Med-X, Inc., a health and wellness company inviting crowdfunders and investors to take an active part in the booming medical marijuana business, is generating its information campaign with its own Marijuana Times online publication. Medical cannabis has been used to treat brain injury, nerve pain, chemotherapy-induced nausea and loss of appetite, among other conditions.

Med-X, Inc’s own product, which has been conceptualised, grown, farmed and developed in American soil, is rooted in a breakthrough pest-free soil that ensures that the cannabis plant gives a robust, strong, and medically healthy yield. The 15-year-old Nevada-based company’s information campaign gives the investor and consumer alike a close, informed look at the highly regulated and stringent process as well as the advantages of medical marijuana. It also debunks the myths that have been associated with the drug which is usually taken in liquid or pill form.

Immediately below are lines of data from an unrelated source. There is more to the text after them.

Drug: Azanidazole (USAN/INN)
KEGG drug D03028

[Properties]
  Formula: C10H10N6O2
  Exact mass: 246.0865
  Mol weight: 246.23

[Efficacy]
  Antiprotozoal

[Class]
  Antiparasitic
  DG01884  Imidazole antiprotozoal

[Classification]
  Anatomical Therapeutic Chemical (ATC) classification > G GENITO URINARY SYSTEM AND SEX HORMONES > G01 GYNECOLOGICAL ANTIINFECTIVES AND ANTISEPTICS > G01A ANTIINFECTIVES AND ANTISEPTICS, EXCL. COMBINATIONS WITH CORTICOSTEROIDS > G01AF Imidazole derivatives > G01AF13 Azanidazole
  Anatomical Therapeutic Chemical (ATC) classification > P ANTIPARASITIC PRODUCTS, INSECTICIDES AND REPELLENTS > P01 ANTIPROTOZOALS > P01A AGENTS AGAINST AMOEBIASIS AND OTHER PROTOZOAL DISEASES > P01AB Nitroimidazole derivatives > P01AB04 Azanidazole
  Drug groups > Antiparasitic > DG01884  Imidazole antiprotozoal
  Antimicrobials > Antiparasitics > Agents against Amebiasis and other antiprotozoals > Nitroimidazole derivatives

[Comment]
  Nitroimidazole derivative
  ATC code: G01AF13 P01AB04

[Cross-references]
  CAS: 62973-76-6
  PubChem: 17397183
  LigandBox: D03028
  NIKKAJI: J18.559K
CSK (C-terminal Src kinase)
Gallus gallus, PhosphoSitePlus kinase-substrate dataset

Notation: residue and position, then seven residues on each side, with modifiable residues in lower case

Substrates (1):
- SRC (SRC proto-oncogene, non-receptor tyrosine kinase): Y527 FTSTEPQyQPGENL_ (in vivo and in vitro, human kinase)
# PRICKLE2
Organism: Homo sapiens
Identifier: Q7Z3G6
Protein name: Prickle-like protein 2

Regulation collected from pathway and interaction resources:
- AR (Androgen receptor) regulates transcription of PRICKLE2 [HTRIdb; PMID 20610535]
- ESR1 (Estrogen receptor) regulates transcription of PRICKLE2 [HTRIdb, PAZAR, ReMap, DoRothEA confidence B; PMID 18414489]
- FOXA1 (Hepatocyte nuclear factor 3-alpha) regulates transcription of PRICKLE2 [PAZAR, ReMap, DoRothEA confidence B; PMID 21572391]

Intercellular roles and location: intracellular
TERT (Homo sapiens): relations recorded in PhosphoSitePlus

TERT has its phosphorylation controlled by AKT1 [PMID 10224060, 15843522, 22366458, 22902867, 25999477]; CDK1 [PMID 32214089, 35094384]; SRC [PMID 12808100, 18829466, 20211239, 24413564, 26908447].
Pathway figure: Signal transduction pathway regulating stomatal development
Paper: The multifaceted roles of PP2C phosphatases in plant growth, signaling, and responses to abiotic and biotic stresses. Hossein Ghanizadeh, et al. Plant Commun. 2025 Sep 08;6(9). PMC12447435, F3
Candidate Homo sapiens genes, from OCR of the figure and alias matching: BAK1, ICE1

Caption: Schematic representation of the signal transduction pathway regulating stomatal development.Stomatal development follows a defined sequence of stages. A protodermal cell differentiates into a meristemoid mother cell (MMC), which undergoes asymmetric division to produce a meristemoid (M) and a stomatal lineage ground cell (SLGC). The meristemoid may divide further before transitioning into a guard mother cell (GMC), which divides symmetrically to form two guard cells (GCs) that comprise the stomatal pore. This process is regulated by a signaling cascade initiated by EPIDERMAL PATTERNING FACTORS (EPF1, EPF2, and EPFL9), which interact with ERECTA-family receptor kinases (ERECTA), the co-receptor SERK/BAK1, and the leucine-rich repeat receptor-like protein TOO MANY MOUTHS (TMM). These receptors activate a MAPK cascade involving YODA (YDA), MAPK kinases (MKK4/5 or MKK7/9), and MAPKs (MPK3/6), which differentially regulate three basic-helix-loop-helix (bHLH) transcription factors: SPEECHLESS (SPCH), MUTE, and FAMA. SPCH, in complex with SCREAM (SCRM)/SCRM2, promotes MMC formation and asymmetric divisions. MUTE, also functioning with SCRM/2, drives meristemoid differentiation into GMCs. FAMA, with SCRM/2, governs the final differentiation of guard cells. The MAPK cascade negatively regulates SPCH and MUTE to control stomatal entry and progression. AP2C3 acts as a negative regulator of MAPK signaling, likely by dephosphorylating MPK3/6, and is proposed to play a key role during the early MMC-to-meristemoid transition. AP2C3 also influences cytoskeletal dynamics, affecting spindle orientation through microtubule-associated proteins, thereby linking cell division mechanics with stomatal patterning. MPK1 may further modulate MUTE activity. Sharp arrows and blunt arrows indicate promotive and inhibitory effects, respectively. Created with www.Biorender.com
Pathway figure: CXCR4, a marker of migrating cancer stem cells
Paper: Pancreatic cancer stem cell markers and exosomes - the incentive push. Sarah Heiler, et al. World J Gastroenterol. 2016 Jul 14;22(26):5971-6007. PMC4948278, F4
Automatic matches of the figure's words to Homo sapiens gene names (unchecked): CD44, TSPAN8, CXCR4, SRC, BAD, CRK

Caption: CXCR4, a marker of migrating cancer stem cells. CXCR4 becomes activated by SDF1 binding, which in concert with CD44, integrins and HSP initiates several signaling cascades that promote directed motility. CXCR4 also activates the PI3K/Akt pathway promoting antiapoptotic protein activation and prosurvival gene transcription. Activated CXCR4 becomes recruited into GEM, where in Pa-CSC the association with Tspan8 supports internalization. CXCR4 is recovered in TEX. In Pa-CSC CXCR4 cooperates with CD44(v6), laminin binding integrins and Tspan8 in TEM and is recruited into TEX. CSC: Cancer stem cells; GEM: Glycolipid-enriched microdomains; NFκB: Nuclear factor κB; TEX: Tumor exosomes; HSP: Heat shock protein; PLC: Phospholipase C; PKC: Phophokinase C; PI3K: Phosphatidylinositol-4,5-bophosphate 3 kinase; MAPK: Mitogen-activazed protein kinase; SDF1: Stroma-derived factor 1.
Squalene 2,3-oxide (cpd00776) in ModelSEED biochemistry

formula C30H50O, charge 0, mass 426.0; SMILES CC(C)=CCC/C(C)=C/CC/C(C)=C/CC/C=C(\C)CC/C=C(\C)CC[C@@H]1OC1(C)C; InChIKey QYIMSPSDBYKPPY-RSKUXYSASA-N

Synonyms: (3S)-2,3-epoxy-2,3-dihydrosqualene; (3S)-2,3-epoxysqualene; (3S)-2,2-dimethyl-3-[(3E,7E,11E,15E)-3,7,12,16,20-pentamethylhenicosa-3,7,11,15,19-pentaen-1-yl]oxirane; (3S)-2,3-Epoxy-2,3-dihydrosqualene; (3S)-2,3-dihydro-2,3-epoxysqualene; (S)-2,3-Epoxysqualene; (S)-2,3-dihydro-2,3-epoxysqualene; (S)-2,3-epoxy-2,3-dihydrosqualene

KEGG C01054; MetaCyc EPOXYSQUALENE; ChEBI 15441; BiGG Ssq23epx

Formed in:
- NADPH + O2 + H+ + Supraene => H2O + NADP + Squalene 2,3-oxide (rxn02063, EC 1.14.13.132, 1.14.99.7)
- O2 + Supraene + AH2 <=> H2O + Squalene 2,3-oxide + A (rxn06266, EC 1.14.13.132)
- Squalene 2,3-oxide [outside] <=> Squalene 2,3-oxide [inside] (rxn09640)
- NADH + O2 + H+ + Supraene => H2O + NAD + Squalene 2,3-oxide (rxn13399)
- NADPH + O2 + Supraene => NADP + Squalene 2,3-oxide (rxn31029)
- O2 + Supraene + Donor-H2 <=> H2O + Squalene 2,3-oxide + Acceptor (rxn38712, EC 1.14.99.7)
- O2 + Supraene + reduced [NADPH--hemoprotein reductase] <=> H2O + H+ + Squalene 2,3-oxide + oxidized [NADPH--hemoprotein reductase] (rxn49672)
- O2 + 2 H+ + Supraene + 2 Fe(II)-[cytochrome b5] <=> H2O + Squalene 2,3-oxide + 2 Fe(III)-[cytochrome b5] (rxn54574)
Consumed in:
- Squalene 2,3-oxide => Sterol (rxn01526)
- Squalene 2,3-oxide => Lanosterol (rxn02290, EC 5.4.99.7)
- Squalene 2,3-oxide <=> Cycloartenol (rxn02291, EC 5.4.99.8)
- Squalene 2,3-oxide => Lupeol (rxn04327, EC 5.4.99.41)
- Squalene 2,3-oxide => beta-Amyrin (rxn04330, EC 5.4.99.39)
- Squalene 2,3-oxide => alpha-Amyrin (rxn04332, EC 5.4.99.40)
- Squalene 2,3-oxide <=> Triterpenoid (rxn06340)
- Squalene 2,3-oxide => Euphol (rxn11887)
- Squalene 2,3-oxide => Cucurbitacin E (rxn11889)
- Squalene 2,3-oxide => 3beta-Hydroxysterol (rxn15304)
- Squalene 2,3-oxide => Taraxerol (rxn16318, EC 5.4.99.35)
- Squalene 2,3-oxide => Cucurbitadienol (rxn16534, EC 5.4.99.33)
- Squalene 2,3-oxide => (17Z)-Protosta-17(20),24-dien-3beta-ol (rxn16535, EC 5.4.99.32)
- H2O + Squalene 2,3-oxide => Arabidiol (rxn16546, EC 4.2.1.124)
- H2O + Squalene 2,3-oxide => Dammarenediol II (rxn16547, EC 4.2.1.125)
- Squalene 2,3-oxide => Thalianol (rxn16555, EC 5.4.99.31)
- Squalene 2,3-oxide => Germanicol (rxn16556, EC 5.4.99.34)
- Squalene 2,3-oxide => Isomultiflorenol (rxn16557, EC 5.4.99.36)
- Squalene 2,3-oxide => Camelliol C (rxn16559, EC 5.4.99.38)
- H2O + Squalene 2,3-oxide => Lupan-3beta,20-diol (rxn16591, EC 4.2.1.128)
- Squalene 2,3-oxide => Shionon (rxn16744, EC 5.4.99.46)
- Squalene 2,3-oxide => Parkeol (rxn16745, EC 5.4.99.47)
- Squalene 2,3-oxide => Achilleol B (rxn16746, EC 5.4.99.48)
- Squalene 2,3-oxide => Glutinol (rxn16747, EC 5.4.99.49)
- Squalene 2,3-oxide => Friedelin (rxn16748, EC 5.4.99.50)
- Squalene 2,3-oxide <=> Baccharis oxide (rxn16749, EC 5.4.99.51)
- Squalene 2,3-oxide => alpha-seco-Amyrin (rxn16750, EC 5.4.99.52)
- Squalene 2,3-oxide => Marneral (rxn16751, EC 5.4.99.53)
- Squalene 2,3-oxide => beta-seco-Amyrin (rxn16752, EC 5.4.99.54)
- Squalene 2,3-oxide => delta-Amyrin (rxn16753, EC 5.4.99.55)
- Squalene 2,3-oxide => Tirucalla-7,24-dien-3beta-ol (rxn16754, EC 5.4.99.56)
- Squalene 2,3-oxide => Baruol (rxn16755, EC 5.4.99.57)
- Squalene 2,3-oxide => multiflorenol (rxn22389, EC 5.4.99.-)
- Squalene 2,3-oxide => tirucalla-7,24-diene-3beta-ol (rxn22780, EC 5.4.99.56)
- Squalene 2,3-oxide <=> CPD2GG-5266 (rxn28829, EC 5.4.99.-)
- Squalene 2,3-oxide => CPDQT-50 (rxn28912)
- Squalene 2,3-oxide <=> beta-seco-amyrin (rxn37830)
- Squalene 2,3-oxide <=> alpha-seco-amyrin (rxn37831)
- Squalene 2,3-oxide => Isoarborinol (rxn41497)
- Squalene 2,3-oxide => (17Z)-protosta-17(20),24-dien-3beta-ol (rxn49986)
- Squalene 2,3-oxide => beta-amyrin (rxn49989)
- Squalene 2,3-oxide => achilleol A (rxn57682)
MNXR192691: 4-amino-4-deoxyprephenate:NAD+ oxidoreductase (decarboxylating)

Reaction: NADH (MNXM10) + CO2 (MNXM13) + 2 H(+) (MNXM1) + 3-(4-aminophenyl)pyruvate (MNXM746953) = 4-Amino-4-deoxyprephenate (MNXM814750) + NAD(+) (MNXM8)
Mass and charge balanced.
Compounds:
- NADH (MNXM10; chebi:57945), C21H27N7O14P2, charge -2, SMILES NC(=O)C1=CN([C@@H]2O[C@H](COP(=O)([O-])OP(=O)([O-])OC[C@H]3O[C@@H](N4C=NC5=C4N=CN=C5N)[C@H](O)[C@@H]3O)[C@@H](O)[C@H]2O)C=CC1
- CO2 (MNXM13; chebi:16526), CO2, charge 0, SMILES O=C=O
- H(+) (MNXM1; mnx:PROTON), H, charge 1, SMILES [H+]
- 3-(4-aminophenyl)pyruvate (MNXM746953; chebi:143071), C9H8NO3, charge -1, SMILES NC1=CC=C(CC(=O)C(=O)[O-])C=C1
- 4-Amino-4-deoxyprephenate (MNXM814750; keggC:C22210), C10H11NO5, charge 0, SMILES N[C@H]1C=C[C@](CC(=O)C(=O)O)(C(=O)O)C=C1
- NAD(+) (MNXM8; chebi:57540), C21H26N7O14P2, charge -1, SMILES NC(=O)C1=CC=C[N+]([C@@H]2O[C@H](COP(=O)([O-])OP(=O)([O-])OC[C@H]3O[C@@H](N4C=NC5=C4N=CN=C5N)[C@H](O)[C@@H]3O)[C@@H](O)[C@H]2O)=C1
EC numbers: 1.3.1.121 (4-amino-4-deoxyprephenate dehydrogenase)

The same reaction in each source database:
- KEGG R12523 (4-amino-4-deoxyprephenate:NAD+ oxidoreductase (decarboxylating)): 4-Amino-4-deoxyprephenate + NAD+ <=> 3-(4-Aminophenyl)pyruvate + NADH + CO2 + H+
Possible Mus musculus genes, matched automatically to the figure's text: Ace, Ace2, ap

Caption: This figure shows the major metabolites of angiotensinogen, the receptors they act on and the associated enzymes. AT4 is insulin regulated membrane aminopeptidase (IRAP).
Paper: Circulating angiotensin peptides levels in Acute Respiratory Distress Syndrome correlate with clinical outcomes: A pilot study. Raju Reddy, et al. PLoS One. 2019;14(3):e0213096. PMC6405137, F1
Pathway figure: Circulating angiotensin peptides levels in Acute Respiratory Distress Syndrome correlate with clinical outcomes: A pilot study
# 2-deoxyuridine,2-oxoglutarate:oxygen oxidoreductase (2'-hydroxylating)
KEGG reaction R01879

Equation
Deoxyuridine + 2-Oxoglutarate + Oxygen <=> Uridine + Succinate + CO2

Compounds
* Oxygen (C00007, O2)
* CO2 (C00011, CO2)
* 2-Oxoglutarate (C00026, C5H6O5)
* Succinate (C00042, C4H6O4)
* Uridine (C00299, C9H12N2O6)
* Deoxyuridine (C00526, C9H12N2O5)

Substrate-product pairs
* Uridine / Deoxyuridine (RC00613)

Enzymes
* pyrimidine-deoxynucleoside 2'-dioxygenase (EC 1.14.11.3)

Cross-references
* RHEA: 21079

Med-X also shows potential investors the projected earnings of investing in medical marijuana. Start Engine projects an industry growth rate from $5.4 billion (AUD$7.04 billion) in 2015 to $21.8 billion (AUD$28.4 billion) in 2020. At 60 cents (AUD$0.78) share, even young hardworking Americans at their first job out of college can become a shareholder.

Crowdfunding may raise a few eyebrows in the medical community which has long been rooted in a more traditional kind of research and peer-related approval. However, the impetus provided by health practitioners themselves to solicit funding and ideas from their colleagues as well as the greater community of patients may soon build momentum and accelerate. Health is a serious issue that affect millions and the constant search for treatments and technologies to combat disease cannot be kept at bay indefinitely –especially if there are investors, entrepreneurs and concerned citizens who are willing to put their money where their collective mouth is.